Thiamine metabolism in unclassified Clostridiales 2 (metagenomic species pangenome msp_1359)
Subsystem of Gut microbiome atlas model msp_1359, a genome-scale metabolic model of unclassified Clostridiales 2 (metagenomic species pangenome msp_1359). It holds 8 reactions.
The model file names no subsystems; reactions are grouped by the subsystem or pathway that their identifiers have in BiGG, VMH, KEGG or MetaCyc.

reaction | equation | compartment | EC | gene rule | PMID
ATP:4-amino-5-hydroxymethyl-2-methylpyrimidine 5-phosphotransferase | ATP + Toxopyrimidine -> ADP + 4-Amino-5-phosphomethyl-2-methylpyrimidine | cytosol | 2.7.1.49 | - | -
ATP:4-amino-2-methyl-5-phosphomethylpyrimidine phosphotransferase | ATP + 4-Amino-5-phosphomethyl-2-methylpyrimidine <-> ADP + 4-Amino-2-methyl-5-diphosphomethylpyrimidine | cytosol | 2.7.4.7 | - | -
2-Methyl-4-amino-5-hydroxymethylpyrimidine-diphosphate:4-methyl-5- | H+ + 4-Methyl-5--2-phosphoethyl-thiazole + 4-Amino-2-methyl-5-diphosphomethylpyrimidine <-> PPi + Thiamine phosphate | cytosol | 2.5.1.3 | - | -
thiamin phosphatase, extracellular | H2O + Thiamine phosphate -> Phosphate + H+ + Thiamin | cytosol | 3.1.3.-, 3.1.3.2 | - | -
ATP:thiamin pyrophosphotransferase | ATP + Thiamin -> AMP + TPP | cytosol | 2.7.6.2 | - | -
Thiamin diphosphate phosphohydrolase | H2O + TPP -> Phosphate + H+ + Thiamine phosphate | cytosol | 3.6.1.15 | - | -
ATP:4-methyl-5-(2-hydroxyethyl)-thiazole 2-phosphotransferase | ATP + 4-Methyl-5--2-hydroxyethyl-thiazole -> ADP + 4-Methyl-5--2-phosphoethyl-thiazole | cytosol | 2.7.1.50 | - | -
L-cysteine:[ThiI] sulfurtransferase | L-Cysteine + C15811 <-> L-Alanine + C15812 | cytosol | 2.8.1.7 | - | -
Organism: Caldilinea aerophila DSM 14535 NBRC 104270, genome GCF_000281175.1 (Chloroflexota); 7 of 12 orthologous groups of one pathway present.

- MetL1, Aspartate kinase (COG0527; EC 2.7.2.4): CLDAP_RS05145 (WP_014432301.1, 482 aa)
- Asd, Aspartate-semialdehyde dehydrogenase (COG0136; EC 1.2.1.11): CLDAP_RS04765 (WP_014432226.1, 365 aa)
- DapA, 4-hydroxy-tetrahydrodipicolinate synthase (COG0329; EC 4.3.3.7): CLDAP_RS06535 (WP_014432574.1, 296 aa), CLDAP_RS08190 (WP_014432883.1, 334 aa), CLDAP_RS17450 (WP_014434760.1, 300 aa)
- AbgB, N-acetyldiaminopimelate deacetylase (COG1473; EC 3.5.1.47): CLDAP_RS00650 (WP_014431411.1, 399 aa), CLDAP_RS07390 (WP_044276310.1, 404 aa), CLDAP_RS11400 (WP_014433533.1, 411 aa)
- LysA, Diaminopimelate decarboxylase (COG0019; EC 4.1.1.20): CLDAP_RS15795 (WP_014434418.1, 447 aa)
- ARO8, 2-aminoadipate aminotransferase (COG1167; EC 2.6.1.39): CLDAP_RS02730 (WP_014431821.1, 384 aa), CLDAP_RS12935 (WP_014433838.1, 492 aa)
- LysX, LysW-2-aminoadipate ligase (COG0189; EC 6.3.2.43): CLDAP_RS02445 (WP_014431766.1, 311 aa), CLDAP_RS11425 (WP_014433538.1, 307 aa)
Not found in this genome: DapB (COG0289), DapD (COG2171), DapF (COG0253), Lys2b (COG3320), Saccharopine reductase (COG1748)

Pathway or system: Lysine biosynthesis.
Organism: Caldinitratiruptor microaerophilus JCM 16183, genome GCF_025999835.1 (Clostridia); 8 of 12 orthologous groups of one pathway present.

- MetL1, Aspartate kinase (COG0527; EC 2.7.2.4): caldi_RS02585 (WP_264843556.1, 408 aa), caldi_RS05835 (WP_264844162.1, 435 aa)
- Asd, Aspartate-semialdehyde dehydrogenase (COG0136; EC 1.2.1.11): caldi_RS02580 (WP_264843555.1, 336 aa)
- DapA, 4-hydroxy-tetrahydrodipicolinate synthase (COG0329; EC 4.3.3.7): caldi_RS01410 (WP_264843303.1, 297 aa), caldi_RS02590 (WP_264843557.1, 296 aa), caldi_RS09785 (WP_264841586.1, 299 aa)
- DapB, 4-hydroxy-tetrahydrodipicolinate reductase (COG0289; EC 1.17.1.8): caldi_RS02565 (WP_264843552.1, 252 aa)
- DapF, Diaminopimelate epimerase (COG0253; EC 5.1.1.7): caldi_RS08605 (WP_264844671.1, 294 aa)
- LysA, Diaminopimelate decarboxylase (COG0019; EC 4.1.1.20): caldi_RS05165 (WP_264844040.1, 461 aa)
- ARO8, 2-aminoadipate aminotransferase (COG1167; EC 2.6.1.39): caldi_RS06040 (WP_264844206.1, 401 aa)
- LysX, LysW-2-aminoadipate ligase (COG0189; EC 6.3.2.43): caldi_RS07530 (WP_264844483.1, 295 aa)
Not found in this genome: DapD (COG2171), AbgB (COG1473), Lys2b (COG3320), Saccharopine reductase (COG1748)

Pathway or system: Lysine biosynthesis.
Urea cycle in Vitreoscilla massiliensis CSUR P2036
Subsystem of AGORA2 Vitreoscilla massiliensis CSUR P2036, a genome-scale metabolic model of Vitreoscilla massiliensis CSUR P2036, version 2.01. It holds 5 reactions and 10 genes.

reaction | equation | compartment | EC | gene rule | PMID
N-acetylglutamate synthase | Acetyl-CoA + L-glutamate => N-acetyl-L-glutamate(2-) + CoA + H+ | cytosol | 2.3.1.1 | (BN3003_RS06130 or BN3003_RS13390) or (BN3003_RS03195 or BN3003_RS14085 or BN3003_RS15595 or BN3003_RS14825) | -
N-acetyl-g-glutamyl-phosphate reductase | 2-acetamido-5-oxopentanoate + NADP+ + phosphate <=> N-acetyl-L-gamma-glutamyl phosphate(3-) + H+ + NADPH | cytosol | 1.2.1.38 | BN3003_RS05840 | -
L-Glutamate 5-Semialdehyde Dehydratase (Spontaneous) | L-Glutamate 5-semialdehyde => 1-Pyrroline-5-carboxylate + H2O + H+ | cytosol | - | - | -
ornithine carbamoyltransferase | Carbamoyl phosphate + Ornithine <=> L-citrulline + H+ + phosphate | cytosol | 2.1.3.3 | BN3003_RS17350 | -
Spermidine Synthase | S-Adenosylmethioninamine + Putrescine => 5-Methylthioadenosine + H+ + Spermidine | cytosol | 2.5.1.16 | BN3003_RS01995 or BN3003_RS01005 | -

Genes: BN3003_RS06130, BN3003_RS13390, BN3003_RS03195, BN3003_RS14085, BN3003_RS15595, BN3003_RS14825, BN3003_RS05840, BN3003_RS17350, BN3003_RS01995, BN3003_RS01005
+===+
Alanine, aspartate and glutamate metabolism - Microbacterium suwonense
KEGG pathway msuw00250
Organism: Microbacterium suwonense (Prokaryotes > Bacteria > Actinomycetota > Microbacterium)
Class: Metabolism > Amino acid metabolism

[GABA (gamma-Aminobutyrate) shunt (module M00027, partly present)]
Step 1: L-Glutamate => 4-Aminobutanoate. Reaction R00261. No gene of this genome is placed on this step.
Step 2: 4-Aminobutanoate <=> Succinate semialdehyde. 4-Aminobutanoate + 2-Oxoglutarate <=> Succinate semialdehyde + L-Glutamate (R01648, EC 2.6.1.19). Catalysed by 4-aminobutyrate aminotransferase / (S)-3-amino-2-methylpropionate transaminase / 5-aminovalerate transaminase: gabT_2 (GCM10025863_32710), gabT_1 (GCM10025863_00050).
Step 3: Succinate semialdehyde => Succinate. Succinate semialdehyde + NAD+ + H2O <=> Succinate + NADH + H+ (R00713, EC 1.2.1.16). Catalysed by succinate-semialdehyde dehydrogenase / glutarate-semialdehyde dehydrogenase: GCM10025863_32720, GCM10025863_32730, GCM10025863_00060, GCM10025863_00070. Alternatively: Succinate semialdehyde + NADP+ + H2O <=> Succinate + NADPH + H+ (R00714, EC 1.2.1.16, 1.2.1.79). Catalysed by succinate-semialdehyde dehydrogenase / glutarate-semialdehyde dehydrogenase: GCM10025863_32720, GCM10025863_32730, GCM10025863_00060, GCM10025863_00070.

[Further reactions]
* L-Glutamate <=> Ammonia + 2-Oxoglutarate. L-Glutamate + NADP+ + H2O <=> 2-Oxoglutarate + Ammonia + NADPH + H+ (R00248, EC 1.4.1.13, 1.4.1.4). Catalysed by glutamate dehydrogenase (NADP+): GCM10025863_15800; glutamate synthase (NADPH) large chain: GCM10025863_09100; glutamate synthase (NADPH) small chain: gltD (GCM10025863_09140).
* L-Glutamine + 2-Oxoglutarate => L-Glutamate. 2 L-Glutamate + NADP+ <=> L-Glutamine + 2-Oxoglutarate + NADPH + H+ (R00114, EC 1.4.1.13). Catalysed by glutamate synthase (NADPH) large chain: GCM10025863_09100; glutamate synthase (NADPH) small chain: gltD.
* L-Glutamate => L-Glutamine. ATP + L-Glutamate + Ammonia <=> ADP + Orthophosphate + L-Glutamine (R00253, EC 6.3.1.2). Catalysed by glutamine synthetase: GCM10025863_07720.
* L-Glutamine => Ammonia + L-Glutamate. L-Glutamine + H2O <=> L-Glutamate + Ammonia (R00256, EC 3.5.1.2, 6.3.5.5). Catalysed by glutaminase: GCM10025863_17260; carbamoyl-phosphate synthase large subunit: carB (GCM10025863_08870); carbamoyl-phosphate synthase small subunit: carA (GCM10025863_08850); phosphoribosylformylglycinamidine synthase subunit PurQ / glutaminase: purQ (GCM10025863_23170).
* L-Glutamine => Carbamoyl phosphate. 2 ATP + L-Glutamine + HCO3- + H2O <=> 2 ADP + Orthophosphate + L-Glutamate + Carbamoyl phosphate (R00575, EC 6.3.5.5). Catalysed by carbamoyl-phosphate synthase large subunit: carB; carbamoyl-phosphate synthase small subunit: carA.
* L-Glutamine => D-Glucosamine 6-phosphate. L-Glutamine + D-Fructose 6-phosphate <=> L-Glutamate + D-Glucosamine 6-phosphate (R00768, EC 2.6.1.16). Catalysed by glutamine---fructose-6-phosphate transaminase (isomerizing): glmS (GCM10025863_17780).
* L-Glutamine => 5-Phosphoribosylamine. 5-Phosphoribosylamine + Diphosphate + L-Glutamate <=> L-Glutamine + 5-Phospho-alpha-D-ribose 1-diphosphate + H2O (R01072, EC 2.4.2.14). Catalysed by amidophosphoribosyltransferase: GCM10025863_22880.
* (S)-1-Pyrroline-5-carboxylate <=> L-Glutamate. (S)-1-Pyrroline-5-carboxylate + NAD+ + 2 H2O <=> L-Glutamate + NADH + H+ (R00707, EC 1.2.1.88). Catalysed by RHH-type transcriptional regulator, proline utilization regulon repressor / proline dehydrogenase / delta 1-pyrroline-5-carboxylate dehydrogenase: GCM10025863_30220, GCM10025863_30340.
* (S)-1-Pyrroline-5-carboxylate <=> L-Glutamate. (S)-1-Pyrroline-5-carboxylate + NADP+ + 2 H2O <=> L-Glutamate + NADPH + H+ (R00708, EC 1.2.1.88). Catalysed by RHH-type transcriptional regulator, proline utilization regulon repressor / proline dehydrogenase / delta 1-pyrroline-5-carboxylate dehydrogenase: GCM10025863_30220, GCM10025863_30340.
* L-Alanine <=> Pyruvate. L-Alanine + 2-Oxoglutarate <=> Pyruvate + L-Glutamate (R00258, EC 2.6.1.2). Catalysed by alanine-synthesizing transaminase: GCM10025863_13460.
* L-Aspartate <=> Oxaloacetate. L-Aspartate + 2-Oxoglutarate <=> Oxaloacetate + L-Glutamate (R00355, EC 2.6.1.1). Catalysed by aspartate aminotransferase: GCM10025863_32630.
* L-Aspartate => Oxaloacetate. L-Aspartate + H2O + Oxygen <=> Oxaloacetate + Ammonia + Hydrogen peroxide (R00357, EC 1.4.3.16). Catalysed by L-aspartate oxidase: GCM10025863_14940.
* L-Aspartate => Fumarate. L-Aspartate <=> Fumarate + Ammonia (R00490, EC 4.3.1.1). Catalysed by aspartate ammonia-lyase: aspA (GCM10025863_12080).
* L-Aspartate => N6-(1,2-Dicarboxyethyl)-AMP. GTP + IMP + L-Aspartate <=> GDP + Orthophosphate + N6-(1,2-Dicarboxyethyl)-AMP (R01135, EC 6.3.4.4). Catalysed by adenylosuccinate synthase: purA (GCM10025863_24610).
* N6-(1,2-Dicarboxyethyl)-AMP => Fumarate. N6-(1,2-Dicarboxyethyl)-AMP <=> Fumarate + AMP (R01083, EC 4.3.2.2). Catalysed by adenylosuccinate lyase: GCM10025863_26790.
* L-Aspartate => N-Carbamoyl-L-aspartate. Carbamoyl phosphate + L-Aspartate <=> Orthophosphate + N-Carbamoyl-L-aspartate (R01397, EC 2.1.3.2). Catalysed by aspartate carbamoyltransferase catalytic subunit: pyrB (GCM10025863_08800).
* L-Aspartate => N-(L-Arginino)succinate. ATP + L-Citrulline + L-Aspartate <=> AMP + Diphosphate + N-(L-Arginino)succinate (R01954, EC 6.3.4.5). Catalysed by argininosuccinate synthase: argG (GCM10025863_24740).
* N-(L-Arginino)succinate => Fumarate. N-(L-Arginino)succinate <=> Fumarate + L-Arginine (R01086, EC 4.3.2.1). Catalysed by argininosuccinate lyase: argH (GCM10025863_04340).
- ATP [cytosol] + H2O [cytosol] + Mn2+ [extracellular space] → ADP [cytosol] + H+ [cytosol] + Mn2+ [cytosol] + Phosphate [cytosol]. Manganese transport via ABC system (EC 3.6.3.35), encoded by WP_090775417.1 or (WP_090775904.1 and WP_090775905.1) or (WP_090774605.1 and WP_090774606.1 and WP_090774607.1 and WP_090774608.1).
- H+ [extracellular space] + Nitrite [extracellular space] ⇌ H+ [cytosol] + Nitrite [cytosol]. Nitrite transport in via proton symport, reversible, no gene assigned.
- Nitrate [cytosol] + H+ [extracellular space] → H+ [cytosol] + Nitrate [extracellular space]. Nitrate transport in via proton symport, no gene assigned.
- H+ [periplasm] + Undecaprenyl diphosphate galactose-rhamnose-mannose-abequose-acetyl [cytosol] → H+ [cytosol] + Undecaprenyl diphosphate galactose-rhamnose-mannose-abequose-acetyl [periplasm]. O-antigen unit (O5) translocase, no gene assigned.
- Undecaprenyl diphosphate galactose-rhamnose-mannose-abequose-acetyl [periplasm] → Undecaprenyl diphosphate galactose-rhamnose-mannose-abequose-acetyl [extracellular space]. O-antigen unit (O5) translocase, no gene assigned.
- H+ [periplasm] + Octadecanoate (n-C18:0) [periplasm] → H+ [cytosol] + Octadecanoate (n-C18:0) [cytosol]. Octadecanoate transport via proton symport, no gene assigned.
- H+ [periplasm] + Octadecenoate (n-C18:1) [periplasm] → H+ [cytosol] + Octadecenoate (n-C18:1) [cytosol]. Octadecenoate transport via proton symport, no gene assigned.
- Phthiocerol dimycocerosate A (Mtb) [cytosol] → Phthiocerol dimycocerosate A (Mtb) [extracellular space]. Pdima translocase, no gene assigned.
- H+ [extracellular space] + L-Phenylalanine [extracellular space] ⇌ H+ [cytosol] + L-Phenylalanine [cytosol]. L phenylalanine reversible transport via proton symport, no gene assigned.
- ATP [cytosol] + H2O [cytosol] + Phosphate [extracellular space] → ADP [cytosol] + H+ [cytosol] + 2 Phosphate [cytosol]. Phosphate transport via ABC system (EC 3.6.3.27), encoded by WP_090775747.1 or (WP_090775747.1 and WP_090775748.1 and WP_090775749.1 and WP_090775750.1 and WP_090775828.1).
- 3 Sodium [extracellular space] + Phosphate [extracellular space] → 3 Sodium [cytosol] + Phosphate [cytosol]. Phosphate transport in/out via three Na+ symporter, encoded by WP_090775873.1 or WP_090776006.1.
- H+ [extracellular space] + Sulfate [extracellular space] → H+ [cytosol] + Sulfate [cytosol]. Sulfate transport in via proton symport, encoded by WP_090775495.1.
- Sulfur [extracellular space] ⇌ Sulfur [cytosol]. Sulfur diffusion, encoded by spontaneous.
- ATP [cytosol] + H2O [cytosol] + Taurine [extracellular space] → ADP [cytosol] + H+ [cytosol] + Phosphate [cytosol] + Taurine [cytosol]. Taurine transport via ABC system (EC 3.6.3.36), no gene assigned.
+===+
→ **What to produce**
In the listing above, transcribe exactly everything from the line containing "(WP_264844040.1, 461 aa)" down to the line containing "Spermidine Synthase |", including both and nothing more.

→ **Reply to the exercise**
- LysA, Diaminopimelate decarboxylase (COG0019; EC 4.1.1.20): caldi_RS05165 (WP_264844040.1, 461 aa)
- ARO8, 2-aminoadipate aminotransferase (COG1167; EC 2.6.1.39): caldi_RS06040 (WP_264844206.1, 401 aa)
- LysX, LysW-2-aminoadipate ligase (COG0189; EC 6.3.2.43): caldi_RS07530 (WP_264844483.1, 295 aa)
Not found in this genome: DapD (COG2171), AbgB (COG1473), Lys2b (COG3320), Saccharopine reductase (COG1748)

Pathway or system: Lysine biosynthesis.
Urea cycle in Vitreoscilla massiliensis CSUR P2036
Subsystem of AGORA2 Vitreoscilla massiliensis CSUR P2036, a genome-scale metabolic model of Vitreoscilla massiliensis CSUR P2036, version 2.01. It holds 5 reactions and 10 genes.

reaction | equation | compartment | EC | gene rule | PMID
N-acetylglutamate synthase | Acetyl-CoA + L-glutamate => N-acetyl-L-glutamate(2-) + CoA + H+ | cytosol | 2.3.1.1 | (BN3003_RS06130 or BN3003_RS13390) or (BN3003_RS03195 or BN3003_RS14085 or BN3003_RS15595 or BN3003_RS14825) | -
N-acetyl-g-glutamyl-phosphate reductase | 2-acetamido-5-oxopentanoate + NADP+ + phosphate <=> N-acetyl-L-gamma-glutamyl phosphate(3-) + H+ + NADPH | cytosol | 1.2.1.38 | BN3003_RS05840 | -
L-Glutamate 5-Semialdehyde Dehydratase (Spontaneous) | L-Glutamate 5-semialdehyde => 1-Pyrroline-5-carboxylate + H2O + H+ | cytosol | - | - | -
ornithine carbamoyltransferase | Carbamoyl phosphate + Ornithine <=> L-citrulline + H+ + phosphate | cytosol | 2.1.3.3 | BN3003_RS17350 | -
Spermidine Synthase | S-Adenosylmethioninamine + Putrescine => 5-Methylthioadenosine + H+ + Spermidine | cytosol | 2.5.1.16 | BN3003_RS01995 or BN3003_RS01005 | -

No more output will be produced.